::: Stored data

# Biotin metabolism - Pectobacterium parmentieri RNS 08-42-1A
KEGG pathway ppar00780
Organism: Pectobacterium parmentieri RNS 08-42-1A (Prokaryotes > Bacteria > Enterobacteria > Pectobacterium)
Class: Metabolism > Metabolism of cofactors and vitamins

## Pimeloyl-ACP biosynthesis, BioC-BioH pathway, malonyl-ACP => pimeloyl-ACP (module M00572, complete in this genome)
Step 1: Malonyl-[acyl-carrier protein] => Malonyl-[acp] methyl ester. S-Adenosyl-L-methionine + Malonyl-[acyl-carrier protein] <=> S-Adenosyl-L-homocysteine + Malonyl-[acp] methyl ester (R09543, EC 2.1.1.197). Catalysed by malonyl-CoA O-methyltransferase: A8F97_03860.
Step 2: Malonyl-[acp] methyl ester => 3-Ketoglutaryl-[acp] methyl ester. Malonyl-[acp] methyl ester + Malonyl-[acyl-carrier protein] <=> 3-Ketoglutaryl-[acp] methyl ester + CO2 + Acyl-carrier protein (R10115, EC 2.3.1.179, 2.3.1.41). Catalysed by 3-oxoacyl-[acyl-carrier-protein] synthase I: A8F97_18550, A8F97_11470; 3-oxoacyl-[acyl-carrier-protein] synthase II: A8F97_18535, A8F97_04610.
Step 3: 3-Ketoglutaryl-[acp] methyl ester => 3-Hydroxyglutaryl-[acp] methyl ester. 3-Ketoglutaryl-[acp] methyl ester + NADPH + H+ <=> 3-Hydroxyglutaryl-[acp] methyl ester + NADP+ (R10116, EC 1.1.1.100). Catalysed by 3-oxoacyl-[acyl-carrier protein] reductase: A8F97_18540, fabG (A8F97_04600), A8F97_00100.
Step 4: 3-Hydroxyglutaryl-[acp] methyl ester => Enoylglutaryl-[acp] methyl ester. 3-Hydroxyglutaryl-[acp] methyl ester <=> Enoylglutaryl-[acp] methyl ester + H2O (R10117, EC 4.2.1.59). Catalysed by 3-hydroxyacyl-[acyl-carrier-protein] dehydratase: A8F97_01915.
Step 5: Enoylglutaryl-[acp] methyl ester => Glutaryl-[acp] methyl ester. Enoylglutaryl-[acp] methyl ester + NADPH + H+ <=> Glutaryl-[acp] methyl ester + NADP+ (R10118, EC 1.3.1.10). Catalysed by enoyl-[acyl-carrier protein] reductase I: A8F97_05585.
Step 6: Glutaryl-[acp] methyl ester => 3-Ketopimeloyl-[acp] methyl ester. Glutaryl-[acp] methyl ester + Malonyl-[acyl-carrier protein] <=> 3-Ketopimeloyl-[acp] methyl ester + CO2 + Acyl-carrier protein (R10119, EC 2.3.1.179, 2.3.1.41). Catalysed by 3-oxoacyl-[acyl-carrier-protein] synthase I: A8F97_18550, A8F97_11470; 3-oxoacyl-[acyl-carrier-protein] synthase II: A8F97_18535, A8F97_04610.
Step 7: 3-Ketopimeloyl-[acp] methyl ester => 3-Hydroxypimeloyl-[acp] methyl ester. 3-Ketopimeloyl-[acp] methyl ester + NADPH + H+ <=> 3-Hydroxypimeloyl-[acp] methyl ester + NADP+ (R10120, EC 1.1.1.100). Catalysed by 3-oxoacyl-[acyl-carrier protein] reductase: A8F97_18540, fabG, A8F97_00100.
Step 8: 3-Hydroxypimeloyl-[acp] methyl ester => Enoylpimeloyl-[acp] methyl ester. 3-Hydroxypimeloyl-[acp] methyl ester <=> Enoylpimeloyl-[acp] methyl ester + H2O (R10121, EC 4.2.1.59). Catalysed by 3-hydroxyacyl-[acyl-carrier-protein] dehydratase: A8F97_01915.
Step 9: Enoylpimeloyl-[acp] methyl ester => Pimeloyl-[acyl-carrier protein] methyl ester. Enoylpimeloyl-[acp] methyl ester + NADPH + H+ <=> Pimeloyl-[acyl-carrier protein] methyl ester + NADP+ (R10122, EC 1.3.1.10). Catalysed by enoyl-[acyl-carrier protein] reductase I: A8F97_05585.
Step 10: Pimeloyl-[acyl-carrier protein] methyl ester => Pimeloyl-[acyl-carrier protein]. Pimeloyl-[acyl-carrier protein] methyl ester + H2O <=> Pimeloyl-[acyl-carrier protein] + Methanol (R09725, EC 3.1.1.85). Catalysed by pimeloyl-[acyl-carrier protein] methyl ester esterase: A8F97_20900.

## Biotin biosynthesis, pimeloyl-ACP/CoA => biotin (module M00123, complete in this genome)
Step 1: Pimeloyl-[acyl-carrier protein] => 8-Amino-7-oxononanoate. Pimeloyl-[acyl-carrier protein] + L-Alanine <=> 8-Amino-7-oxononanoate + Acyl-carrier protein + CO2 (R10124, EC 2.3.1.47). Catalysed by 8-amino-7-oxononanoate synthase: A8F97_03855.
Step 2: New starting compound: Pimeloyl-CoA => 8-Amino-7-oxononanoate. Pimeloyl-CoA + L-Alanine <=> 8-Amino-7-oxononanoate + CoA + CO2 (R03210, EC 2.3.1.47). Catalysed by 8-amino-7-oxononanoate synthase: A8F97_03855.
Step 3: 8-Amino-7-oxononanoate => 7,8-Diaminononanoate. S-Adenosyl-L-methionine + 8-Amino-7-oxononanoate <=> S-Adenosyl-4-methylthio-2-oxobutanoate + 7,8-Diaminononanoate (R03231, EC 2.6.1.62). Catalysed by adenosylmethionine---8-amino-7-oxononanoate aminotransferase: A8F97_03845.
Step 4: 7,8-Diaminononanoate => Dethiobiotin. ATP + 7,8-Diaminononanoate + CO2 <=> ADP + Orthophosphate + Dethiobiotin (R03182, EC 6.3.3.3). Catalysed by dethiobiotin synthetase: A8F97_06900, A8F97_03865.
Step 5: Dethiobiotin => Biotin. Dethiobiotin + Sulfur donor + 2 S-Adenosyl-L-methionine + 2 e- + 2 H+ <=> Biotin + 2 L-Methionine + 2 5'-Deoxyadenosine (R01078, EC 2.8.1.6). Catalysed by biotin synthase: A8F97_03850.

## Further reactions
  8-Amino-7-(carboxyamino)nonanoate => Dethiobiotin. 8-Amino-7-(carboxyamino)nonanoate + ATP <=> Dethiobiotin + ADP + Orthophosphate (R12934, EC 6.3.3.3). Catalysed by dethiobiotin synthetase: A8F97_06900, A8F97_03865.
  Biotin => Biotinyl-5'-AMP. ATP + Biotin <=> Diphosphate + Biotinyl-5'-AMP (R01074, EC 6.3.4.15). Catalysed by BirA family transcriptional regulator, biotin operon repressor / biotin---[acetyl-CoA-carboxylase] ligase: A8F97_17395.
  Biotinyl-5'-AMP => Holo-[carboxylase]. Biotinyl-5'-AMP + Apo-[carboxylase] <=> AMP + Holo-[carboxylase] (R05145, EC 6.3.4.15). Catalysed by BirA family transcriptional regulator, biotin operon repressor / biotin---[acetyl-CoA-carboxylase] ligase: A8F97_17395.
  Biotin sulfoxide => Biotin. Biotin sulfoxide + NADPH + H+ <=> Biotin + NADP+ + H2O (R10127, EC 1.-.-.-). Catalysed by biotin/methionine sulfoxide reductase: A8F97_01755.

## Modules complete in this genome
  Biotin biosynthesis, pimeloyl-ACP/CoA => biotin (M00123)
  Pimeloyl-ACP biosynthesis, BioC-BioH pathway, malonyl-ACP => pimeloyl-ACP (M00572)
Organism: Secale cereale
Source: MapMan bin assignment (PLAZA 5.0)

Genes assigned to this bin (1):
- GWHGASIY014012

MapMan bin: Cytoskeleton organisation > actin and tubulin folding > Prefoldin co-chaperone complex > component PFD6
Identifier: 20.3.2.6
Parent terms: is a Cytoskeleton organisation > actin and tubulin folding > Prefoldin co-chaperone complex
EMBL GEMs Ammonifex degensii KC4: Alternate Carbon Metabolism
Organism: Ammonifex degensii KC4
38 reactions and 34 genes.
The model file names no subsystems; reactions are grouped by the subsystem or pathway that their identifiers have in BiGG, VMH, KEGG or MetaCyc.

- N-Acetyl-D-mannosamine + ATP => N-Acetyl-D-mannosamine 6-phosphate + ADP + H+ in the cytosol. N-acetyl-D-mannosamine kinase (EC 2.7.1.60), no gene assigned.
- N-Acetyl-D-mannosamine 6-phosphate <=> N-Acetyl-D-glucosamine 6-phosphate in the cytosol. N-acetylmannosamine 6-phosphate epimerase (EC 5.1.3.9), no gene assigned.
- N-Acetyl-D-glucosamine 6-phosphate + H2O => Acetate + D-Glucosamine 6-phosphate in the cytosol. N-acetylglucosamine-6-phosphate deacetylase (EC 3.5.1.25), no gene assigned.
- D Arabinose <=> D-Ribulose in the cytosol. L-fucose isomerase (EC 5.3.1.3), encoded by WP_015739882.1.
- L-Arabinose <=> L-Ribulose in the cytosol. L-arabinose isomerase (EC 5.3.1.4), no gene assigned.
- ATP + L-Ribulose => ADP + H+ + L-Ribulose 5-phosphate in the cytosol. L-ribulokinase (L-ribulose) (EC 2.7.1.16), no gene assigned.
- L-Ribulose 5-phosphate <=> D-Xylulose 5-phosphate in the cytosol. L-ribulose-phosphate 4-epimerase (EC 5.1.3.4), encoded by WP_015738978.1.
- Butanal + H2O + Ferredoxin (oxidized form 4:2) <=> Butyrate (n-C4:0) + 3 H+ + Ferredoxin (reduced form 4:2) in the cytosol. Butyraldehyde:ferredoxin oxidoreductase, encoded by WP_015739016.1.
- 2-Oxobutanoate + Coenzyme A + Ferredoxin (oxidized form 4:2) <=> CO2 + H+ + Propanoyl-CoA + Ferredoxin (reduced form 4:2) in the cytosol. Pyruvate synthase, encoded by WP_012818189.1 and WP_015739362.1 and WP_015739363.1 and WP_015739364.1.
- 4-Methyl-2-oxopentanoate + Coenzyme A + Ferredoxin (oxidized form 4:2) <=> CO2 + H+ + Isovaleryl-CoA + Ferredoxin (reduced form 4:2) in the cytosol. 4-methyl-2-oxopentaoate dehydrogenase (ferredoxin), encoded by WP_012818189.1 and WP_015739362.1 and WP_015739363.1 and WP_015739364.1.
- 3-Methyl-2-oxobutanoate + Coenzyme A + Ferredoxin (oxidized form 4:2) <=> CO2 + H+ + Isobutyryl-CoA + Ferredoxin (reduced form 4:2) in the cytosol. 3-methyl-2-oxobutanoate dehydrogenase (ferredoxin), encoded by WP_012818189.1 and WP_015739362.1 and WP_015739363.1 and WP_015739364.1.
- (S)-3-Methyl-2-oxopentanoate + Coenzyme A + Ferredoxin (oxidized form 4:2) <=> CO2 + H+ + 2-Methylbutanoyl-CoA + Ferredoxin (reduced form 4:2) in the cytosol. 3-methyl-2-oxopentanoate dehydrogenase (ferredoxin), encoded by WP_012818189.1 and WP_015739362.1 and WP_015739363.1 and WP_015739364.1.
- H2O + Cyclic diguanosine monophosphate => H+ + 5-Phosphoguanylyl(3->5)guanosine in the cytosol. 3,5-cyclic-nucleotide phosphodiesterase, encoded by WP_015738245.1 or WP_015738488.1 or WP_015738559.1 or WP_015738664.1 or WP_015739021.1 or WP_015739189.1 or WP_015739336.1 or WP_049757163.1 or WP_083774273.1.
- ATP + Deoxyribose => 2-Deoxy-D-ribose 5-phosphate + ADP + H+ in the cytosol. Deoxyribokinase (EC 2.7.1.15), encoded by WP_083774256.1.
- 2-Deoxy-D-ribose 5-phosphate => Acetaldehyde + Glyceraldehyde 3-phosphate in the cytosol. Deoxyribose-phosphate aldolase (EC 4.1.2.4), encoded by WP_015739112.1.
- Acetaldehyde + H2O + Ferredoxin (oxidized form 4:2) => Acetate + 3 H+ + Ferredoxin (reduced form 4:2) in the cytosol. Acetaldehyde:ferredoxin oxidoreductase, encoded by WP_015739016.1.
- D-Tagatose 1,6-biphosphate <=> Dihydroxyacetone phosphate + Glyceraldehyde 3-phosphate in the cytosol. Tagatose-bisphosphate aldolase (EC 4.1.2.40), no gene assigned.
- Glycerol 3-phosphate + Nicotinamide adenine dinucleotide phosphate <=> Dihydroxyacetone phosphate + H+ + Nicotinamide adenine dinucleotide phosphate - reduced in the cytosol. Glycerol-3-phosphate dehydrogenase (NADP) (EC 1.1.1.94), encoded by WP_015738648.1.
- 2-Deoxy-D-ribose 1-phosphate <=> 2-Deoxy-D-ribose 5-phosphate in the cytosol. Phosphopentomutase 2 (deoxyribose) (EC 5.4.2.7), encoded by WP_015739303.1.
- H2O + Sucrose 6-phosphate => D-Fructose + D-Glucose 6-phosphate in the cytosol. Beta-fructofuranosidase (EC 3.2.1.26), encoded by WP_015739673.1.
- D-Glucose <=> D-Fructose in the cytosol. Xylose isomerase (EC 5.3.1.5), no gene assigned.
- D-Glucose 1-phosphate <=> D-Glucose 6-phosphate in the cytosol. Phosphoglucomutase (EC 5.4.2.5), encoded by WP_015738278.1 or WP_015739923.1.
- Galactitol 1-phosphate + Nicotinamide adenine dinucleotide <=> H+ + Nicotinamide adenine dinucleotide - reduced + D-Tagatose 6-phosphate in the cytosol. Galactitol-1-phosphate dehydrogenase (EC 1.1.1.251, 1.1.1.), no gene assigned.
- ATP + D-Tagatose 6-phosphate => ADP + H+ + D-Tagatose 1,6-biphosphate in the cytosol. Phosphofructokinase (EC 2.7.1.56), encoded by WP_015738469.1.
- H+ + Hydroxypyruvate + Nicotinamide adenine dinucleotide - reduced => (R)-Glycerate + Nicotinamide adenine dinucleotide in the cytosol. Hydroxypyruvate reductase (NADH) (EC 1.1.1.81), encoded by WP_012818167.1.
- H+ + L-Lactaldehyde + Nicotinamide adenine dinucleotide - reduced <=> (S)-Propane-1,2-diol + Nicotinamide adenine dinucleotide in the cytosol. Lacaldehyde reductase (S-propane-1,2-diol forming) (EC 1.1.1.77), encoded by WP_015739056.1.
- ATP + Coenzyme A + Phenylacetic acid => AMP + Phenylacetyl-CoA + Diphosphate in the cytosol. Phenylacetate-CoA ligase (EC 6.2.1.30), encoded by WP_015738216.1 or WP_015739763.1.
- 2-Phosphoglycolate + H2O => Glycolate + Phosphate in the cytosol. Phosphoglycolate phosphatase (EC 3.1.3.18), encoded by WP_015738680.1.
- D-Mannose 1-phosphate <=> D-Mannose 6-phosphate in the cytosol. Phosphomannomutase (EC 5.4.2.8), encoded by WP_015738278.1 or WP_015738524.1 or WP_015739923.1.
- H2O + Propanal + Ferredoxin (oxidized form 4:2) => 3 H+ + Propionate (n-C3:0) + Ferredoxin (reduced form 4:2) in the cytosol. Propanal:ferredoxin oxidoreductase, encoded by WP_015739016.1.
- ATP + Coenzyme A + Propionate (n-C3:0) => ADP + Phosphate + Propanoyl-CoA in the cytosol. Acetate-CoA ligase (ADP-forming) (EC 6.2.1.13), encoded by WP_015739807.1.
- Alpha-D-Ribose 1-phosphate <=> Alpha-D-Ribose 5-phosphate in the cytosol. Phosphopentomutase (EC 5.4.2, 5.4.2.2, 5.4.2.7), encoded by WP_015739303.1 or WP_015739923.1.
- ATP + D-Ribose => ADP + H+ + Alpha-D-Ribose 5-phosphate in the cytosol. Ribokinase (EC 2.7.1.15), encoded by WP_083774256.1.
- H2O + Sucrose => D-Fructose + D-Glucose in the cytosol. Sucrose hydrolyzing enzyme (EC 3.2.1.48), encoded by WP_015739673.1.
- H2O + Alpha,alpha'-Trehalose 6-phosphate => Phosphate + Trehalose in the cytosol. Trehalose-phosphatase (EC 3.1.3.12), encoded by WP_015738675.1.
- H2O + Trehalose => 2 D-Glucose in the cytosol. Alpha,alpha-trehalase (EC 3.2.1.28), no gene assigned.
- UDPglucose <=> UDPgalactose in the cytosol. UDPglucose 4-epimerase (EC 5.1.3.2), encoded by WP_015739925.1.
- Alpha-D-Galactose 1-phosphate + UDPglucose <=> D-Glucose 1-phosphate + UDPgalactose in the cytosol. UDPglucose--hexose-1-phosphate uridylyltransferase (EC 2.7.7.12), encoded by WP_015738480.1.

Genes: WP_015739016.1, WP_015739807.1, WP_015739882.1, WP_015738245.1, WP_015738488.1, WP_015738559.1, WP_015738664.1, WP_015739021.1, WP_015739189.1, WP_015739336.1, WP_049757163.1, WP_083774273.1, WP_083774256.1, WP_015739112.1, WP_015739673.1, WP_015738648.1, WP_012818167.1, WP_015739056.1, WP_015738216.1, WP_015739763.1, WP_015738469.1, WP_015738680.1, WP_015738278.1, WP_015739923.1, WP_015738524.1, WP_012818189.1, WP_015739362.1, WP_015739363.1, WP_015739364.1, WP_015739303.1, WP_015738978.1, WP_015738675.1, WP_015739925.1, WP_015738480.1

::::::

• Required action
Set down only the lines above that fall between the line holding "Biotin sulfoxide =>" and the line holding "The model file", inclusive, keeping each exact.

• Exercise output
  Biotin sulfoxide => Biotin. Biotin sulfoxide + NADPH + H+ <=> Biotin + NADP+ + H2O (R10127, EC 1.-.-.-). Catalysed by biotin/methionine sulfoxide reductase: A8F97_01755.

## Modules complete in this genome
  Biotin biosynthesis, pimeloyl-ACP/CoA => biotin (M00123)
  Pimeloyl-ACP biosynthesis, BioC-BioH pathway, malonyl-ACP => pimeloyl-ACP (M00572)
Organism: Secale cereale
Source: MapMan bin assignment (PLAZA 5.0)

Genes assigned to this bin (1):
- GWHGASIY014012

MapMan bin: Cytoskeleton organisation > actin and tubulin folding > Prefoldin co-chaperone complex > component PFD6
Identifier: 20.3.2.6
Parent terms: is a Cytoskeleton organisation > actin and tubulin folding > Prefoldin co-chaperone complex
EMBL GEMs Ammonifex degensii KC4: Alternate Carbon Metabolism
Organism: Ammonifex degensii KC4
38 reactions and 34 genes.
The model file names no subsystems; reactions are grouped by the subsystem or pathway that their identifiers have in BiGG, VMH, KEGG or MetaCyc.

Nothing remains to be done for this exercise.